◆ **What is needed**:
Because the material must be preserved as it stands, copy every line exactly.

◆ **Records shown**:
------------------------------------------------------------

A KEGG organism pathway
Organism: Aggregatibacter actinomycetemcomitans NUM4039 (Prokaryotes > Bacteria > other Gammaproteobacteria > Aggregatibacter)

[Reaction sequence 1]
1) beta-D-Glucose 6-phosphate => D-Glucono-1,5-lactone 6-phosphate. beta-D-Glucose 6-phosphate + NADP+ <=> D-Glucono-1,5-lactone 6-phosphate + NADPH + H+ (R02736, EC 1.1.1.363, 1.1.1.49). Catalysed by glucose-6-phosphate 1-dehydrogenase: zwf (AANUM_0555). Alternatively: beta-D-Glucose 6-phosphate + NAD+ <=> D-Glucono-1,5-lactone 6-phosphate + NADH + H+ (R10907, EC 1.1.1.363). Catalysed by glucose-6-phosphate 1-dehydrogenase: zwf.
2) D-Glucono-1,5-lactone 6-phosphate => 6-Phospho-D-gluconate. D-Glucono-1,5-lactone 6-phosphate + H2O <=> 6-Phospho-D-gluconate (R02035, EC 3.1.1.31). Catalysed by 6-phosphogluconolactonase: AANUM_0556.
3) 6-Phospho-D-gluconate => D-Ribulose 5-phosphate. 6-Phospho-D-gluconate + NADP+ <=> D-Ribulose 5-phosphate + CO2 + NADPH + H+ (R01528, EC 1.1.1.44). Catalysed by 6-phosphogluconate dehydrogenase: AANUM_0558. Alternatively: 6-Phospho-D-gluconate + NAD+ <=> D-Ribulose 5-phosphate + CO2 + NADH + H+ (R10221, EC 1.1.1.343). Catalysed by 6-phosphogluconate dehydrogenase: AANUM_0558.
4) D-Ribulose 5-phosphate <=> D-Xylulose 5-phosphate (R01529, EC 5.1.3.1). Catalysed by ribulose-phosphate 3-epimerase: AANUM_0916.
5) From the product of step 3: D-Ribulose 5-phosphate <=> D-Ribose 5-phosphate. D-Ribose 5-phosphate <=> D-Ribulose 5-phosphate (R01056, EC 5.3.1.6). Catalysed by ribose 5-phosphate isomerase A: AANUM_0095.
6) D-Ribose 5-phosphate + D-Xylulose 5-phosphate <=> Sedoheptulose 7-phosphate + D-Glyceraldehyde 3-phosphate. Sedoheptulose 7-phosphate + D-Glyceraldehyde 3-phosphate <=> D-Ribose 5-phosphate + D-Xylulose 5-phosphate (R01641, EC 2.2.1.1). Catalysed by transketolase: AANUM_0906, AANUM_2226, AANUM_2227.
7) Sedoheptulose 7-phosphate + D-Glyceraldehyde 3-phosphate <=> D-Erythrose 4-phosphate + D-Fructose 6-phosphate (R08575, EC 2.2.1.2). Catalysed by transaldolase: AANUM_0907.
8) D-Erythrose 4-phosphate + D-Xylulose 5-phosphate <=> D-Fructose 6-phosphate + D-Glyceraldehyde 3-phosphate. D-Fructose 6-phosphate + D-Glyceraldehyde 3-phosphate <=> D-Erythrose 4-phosphate + D-Xylulose 5-phosphate (R01067, EC 2.2.1.1). Catalysed by transketolase: AANUM_0906, AANUM_2226, AANUM_2227.
9) D-Fructose 6-phosphate <=> alpha-D-Glucose 6-phosphate. alpha-D-Glucose 6-phosphate <=> D-Fructose 6-phosphate (R13199, EC 5.3.1.9). Catalysed by glucose-6-phosphate isomerase: AANUM_1617.
10) alpha-D-Glucose 6-phosphate <=> beta-D-Glucose 6-phosphate (R02739, EC 5.3.1.9). Catalysed by glucose-6-phosphate isomerase: AANUM_1617.

[Reaction sequence 2]
1) D-Ribulose 5-phosphate + Formaldehyde <=> D-arabino-Hex-3-ulose 6-phosphate. Reaction R05338. No gene of this genome is placed on this step.
2) D-arabino-Hex-3-ulose 6-phosphate <=> D-Fructose 6-phosphate. Reaction R05339. No gene of this genome is placed on this step.
3) D-Fructose 6-phosphate => D-Fructose 1,6-bisphosphate. ATP + D-Fructose 6-phosphate <=> ADP + D-Fructose 1,6-bisphosphate (R00756, EC 2.7.1.11). Catalysed by 6-phosphofructokinase 1: AANUM_2352.
4) D-Fructose 1,6-bisphosphate <=> D-Glyceraldehyde 3-phosphate. D-Fructose 1,6-bisphosphate <=> Glycerone phosphate + D-Glyceraldehyde 3-phosphate (R01068, EC 4.1.2.13). Catalysed by fructose-bisphosphate aldolase, class II: AANUM_0608.

[Further reactions]
  2-Dehydro-3-deoxy-6-phospho-D-gluconate <=> D-Glyceraldehyde 3-phosphate + Pyruvate (R05605, EC 4.1.2.14). Catalysed by 2-dehydro-3-deoxyphosphogluconate aldolase / (4S)-4-hydroxy-2-oxoglutarate aldolase: AANUM_0092.
  D-Ribose 5-phosphate <=> 5-Phospho-alpha-D-ribose 1-diphosphate. ATP + D-Ribose 5-phosphate <=> AMP + 5-Phospho-alpha-D-ribose 1-diphosphate (R01049, EC 2.7.6.1). Catalysed by ribose-phosphate pyrophosphokinase: AANUM_1400.
  2-Dehydro-3-deoxy-D-gluconate => 2-Dehydro-3-deoxy-6-phospho-D-gluconate. ATP + 2-Dehydro-3-deoxy-D-gluconate <=> ADP + 2-Dehydro-3-deoxy-6-phospho-D-gluconate (R01541, EC 2.7.1.45). Catalysed by 2-dehydro-3-deoxygluconokinase: AANUM_0088.
  D-Fructose 1,6-bisphosphate => D-Fructose 6-phosphate. D-Fructose 1,6-bisphosphate + H2O <=> D-Fructose 6-phosphate + Orthophosphate (R00762, EC 3.1.3.11). Catalysed by fructose-1,6-bisphosphatase II: AANUM_0376; fructose-1,6-bisphosphatase I: fbp (AANUM_2281).
  alpha-D-Glucose 6-phosphate <=> beta-D-Fructose 6-phosphate (R02740, EC 5.3.1.9). Catalysed by glucose-6-phosphate isomerase: AANUM_1617.
  D-Gluconic acid => 6-Phospho-D-gluconate. ATP + D-Gluconic acid <=> ADP + 6-Phospho-D-gluconate (R01737, EC 2.7.1.12). Catalysed by gluconokinase: AANUM_2142.
  D-Ribose <=> D-Ribose 5-phosphate. ATP + D-Ribose <=> ADP + D-Ribose 5-phosphate (R01051, EC 2.7.1.15). Catalysed by ribokinase: rbsK (AANUM_1196).
  2-Deoxy-D-ribose 5-phosphate <=> D-Glyceraldehyde 3-phosphate. 2-Deoxy-D-ribose 5-phosphate <=> D-Glyceraldehyde 3-phosphate + Acetaldehyde (R01066, EC 4.1.2.4). Catalysed by deoxyribose-phosphate aldolase: AANUM_0399.
  Deoxyribose <=> 2-Deoxy-D-ribose 5-phosphate. 2-Deoxy-D-ribose 5-phosphate + ADP <=> Deoxyribose + ATP (R02750, EC 2.7.1.15). Catalysed by ribokinase: rbsK.

This pathway is Pentose phosphate pathway - Aggregatibacter actinomycetemcomitans NUM4039.
KEGG pathway aacn00030
Class: Metabolism > Carbohydrate metabolism

[Modules complete in this genome]
  Pentose phosphate pathway (Pentose phosphate cycle) (M00004)
  PRPP biosynthesis, ribose-5P => PRPP (M00005)
  Pentose phosphate pathway, oxidative phase, glucose-6P => ribulose-5P (M00006)
  Pentose phosphate pathway, non-oxidative phase, fructose-6P => ribose-5P (M00007)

------------------------------------------------------------

◆ **Answer to the exercise**:
A KEGG organism pathway
Organism: Aggregatibacter actinomycetemcomitans NUM4039 (Prokaryotes > Bacteria > other Gammaproteobacteria > Aggregatibacter)

[Reaction sequence 1]
1) beta-D-Glucose 6-phosphate => D-Glucono-1,5-lactone 6-phosphate. beta-D-Glucose 6-phosphate + NADP+ <=> D-Glucono-1,5-lactone 6-phosphate + NADPH + H+ (R02736, EC 1.1.1.363, 1.1.1.49). Catalysed by glucose-6-phosphate 1-dehydrogenase: zwf (AANUM_0555). Alternatively: beta-D-Glucose 6-phosphate + NAD+ <=> D-Glucono-1,5-lactone 6-phosphate + NADH + H+ (R10907, EC 1.1.1.363). Catalysed by glucose-6-phosphate 1-dehydrogenase: zwf.
2) D-Glucono-1,5-lactone 6-phosphate => 6-Phospho-D-gluconate. D-Glucono-1,5-lactone 6-phosphate + H2O <=> 6-Phospho-D-gluconate (R02035, EC 3.1.1.31). Catalysed by 6-phosphogluconolactonase: AANUM_0556.
3) 6-Phospho-D-gluconate => D-Ribulose 5-phosphate. 6-Phospho-D-gluconate + NADP+ <=> D-Ribulose 5-phosphate + CO2 + NADPH + H+ (R01528, EC 1.1.1.44). Catalysed by 6-phosphogluconate dehydrogenase: AANUM_0558. Alternatively: 6-Phospho-D-gluconate + NAD+ <=> D-Ribulose 5-phosphate + CO2 + NADH + H+ (R10221, EC 1.1.1.343). Catalysed by 6-phosphogluconate dehydrogenase: AANUM_0558.
4) D-Ribulose 5-phosphate <=> D-Xylulose 5-phosphate (R01529, EC 5.1.3.1). Catalysed by ribulose-phosphate 3-epimerase: AANUM_0916.
5) From the product of step 3: D-Ribulose 5-phosphate <=> D-Ribose 5-phosphate. D-Ribose 5-phosphate <=> D-Ribulose 5-phosphate (R01056, EC 5.3.1.6). Catalysed by ribose 5-phosphate isomerase A: AANUM_0095.
6) D-Ribose 5-phosphate + D-Xylulose 5-phosphate <=> Sedoheptulose 7-phosphate + D-Glyceraldehyde 3-phosphate. Sedoheptulose 7-phosphate + D-Glyceraldehyde 3-phosphate <=> D-Ribose 5-phosphate + D-Xylulose 5-phosphate (R01641, EC 2.2.1.1). Catalysed by transketolase: AANUM_0906, AANUM_2226, AANUM_2227.
7) Sedoheptulose 7-phosphate + D-Glyceraldehyde 3-phosphate <=> D-Erythrose 4-phosphate + D-Fructose 6-phosphate (R08575, EC 2.2.1.2). Catalysed by transaldolase: AANUM_0907.
8) D-Erythrose 4-phosphate + D-Xylulose 5-phosphate <=> D-Fructose 6-phosphate + D-Glyceraldehyde 3-phosphate. D-Fructose 6-phosphate + D-Glyceraldehyde 3-phosphate <=> D-Erythrose 4-phosphate + D-Xylulose 5-phosphate (R01067, EC 2.2.1.1). Catalysed by transketolase: AANUM_0906, AANUM_2226, AANUM_2227.
9) D-Fructose 6-phosphate <=> alpha-D-Glucose 6-phosphate. alpha-D-Glucose 6-phosphate <=> D-Fructose 6-phosphate (R13199, EC 5.3.1.9). Catalysed by glucose-6-phosphate isomerase: AANUM_1617.
10) alpha-D-Glucose 6-phosphate <=> beta-D-Glucose 6-phosphate (R02739, EC 5.3.1.9). Catalysed by glucose-6-phosphate isomerase: AANUM_1617.

[Reaction sequence 2]
1) D-Ribulose 5-phosphate + Formaldehyde <=> D-arabino-Hex-3-ulose 6-phosphate. Reaction R05338. No gene of this genome is placed on this step.
2) D-arabino-Hex-3-ulose 6-phosphate <=> D-Fructose 6-phosphate. Reaction R05339. No gene of this genome is placed on this step.
3) D-Fructose 6-phosphate => D-Fructose 1,6-bisphosphate. ATP + D-Fructose 6-phosphate <=> ADP + D-Fructose 1,6-bisphosphate (R00756, EC 2.7.1.11). Catalysed by 6-phosphofructokinase 1: AANUM_2352.
4) D-Fructose 1,6-bisphosphate <=> D-Glyceraldehyde 3-phosphate. D-Fructose 1,6-bisphosphate <=> Glycerone phosphate + D-Glyceraldehyde 3-phosphate (R01068, EC 4.1.2.13). Catalysed by fructose-bisphosphate aldolase, class II: AANUM_0608.

[Further reactions]
  2-Dehydro-3-deoxy-6-phospho-D-gluconate <=> D-Glyceraldehyde 3-phosphate + Pyruvate (R05605, EC 4.1.2.14). Catalysed by 2-dehydro-3-deoxyphosphogluconate aldolase / (4S)-4-hydroxy-2-oxoglutarate aldolase: AANUM_0092.
  D-Ribose 5-phosphate <=> 5-Phospho-alpha-D-ribose 1-diphosphate. ATP + D-Ribose 5-phosphate <=> AMP + 5-Phospho-alpha-D-ribose 1-diphosphate (R01049, EC 2.7.6.1). Catalysed by ribose-phosphate pyrophosphokinase: AANUM_1400.
  2-Dehydro-3-deoxy-D-gluconate => 2-Dehydro-3-deoxy-6-phospho-D-gluconate. ATP + 2-Dehydro-3-deoxy-D-gluconate <=> ADP + 2-Dehydro-3-deoxy-6-phospho-D-gluconate (R01541, EC 2.7.1.45). Catalysed by 2-dehydro-3-deoxygluconokinase: AANUM_0088.
  D-Fructose 1,6-bisphosphate => D-Fructose 6-phosphate. D-Fructose 1,6-bisphosphate + H2O <=> D-Fructose 6-phosphate + Orthophosphate (R00762, EC 3.1.3.11). Catalysed by fructose-1,6-bisphosphatase II: AANUM_0376; fructose-1,6-bisphosphatase I: fbp (AANUM_2281).
  alpha-D-Glucose 6-phosphate <=> beta-D-Fructose 6-phosphate (R02740, EC 5.3.1.9). Catalysed by glucose-6-phosphate isomerase: AANUM_1617.
  D-Gluconic acid => 6-Phospho-D-gluconate. ATP + D-Gluconic acid <=> ADP + 6-Phospho-D-gluconate (R01737, EC 2.7.1.12). Catalysed by gluconokinase: AANUM_2142.
  D-Ribose <=> D-Ribose 5-phosphate. ATP + D-Ribose <=> ADP + D-Ribose 5-phosphate (R01051, EC 2.7.1.15). Catalysed by ribokinase: rbsK (AANUM_1196).
  2-Deoxy-D-ribose 5-phosphate <=> D-Glyceraldehyde 3-phosphate. 2-Deoxy-D-ribose 5-phosphate <=> D-Glyceraldehyde 3-phosphate + Acetaldehyde (R01066, EC 4.1.2.4). Catalysed by deoxyribose-phosphate aldolase: AANUM_0399.
  Deoxyribose <=> 2-Deoxy-D-ribose 5-phosphate. 2-Deoxy-D-ribose 5-phosphate + ADP <=> Deoxyribose + ATP (R02750, EC 2.7.1.15). Catalysed by ribokinase: rbsK.

This pathway is Pentose phosphate pathway - Aggregatibacter actinomycetemcomitans NUM4039.
KEGG pathway aacn00030
Class: Metabolism > Carbohydrate metabolism

[Modules complete in this genome]
  Pentose phosphate pathway (Pentose phosphate cycle) (M00004)
  PRPP biosynthesis, ribose-5P => PRPP (M00005)
  Pentose phosphate pathway, oxidative phase, glucose-6P => ribulose-5P (M00006)
  Pentose phosphate pathway, non-oxidative phase, fructose-6P => ribose-5P (M00007)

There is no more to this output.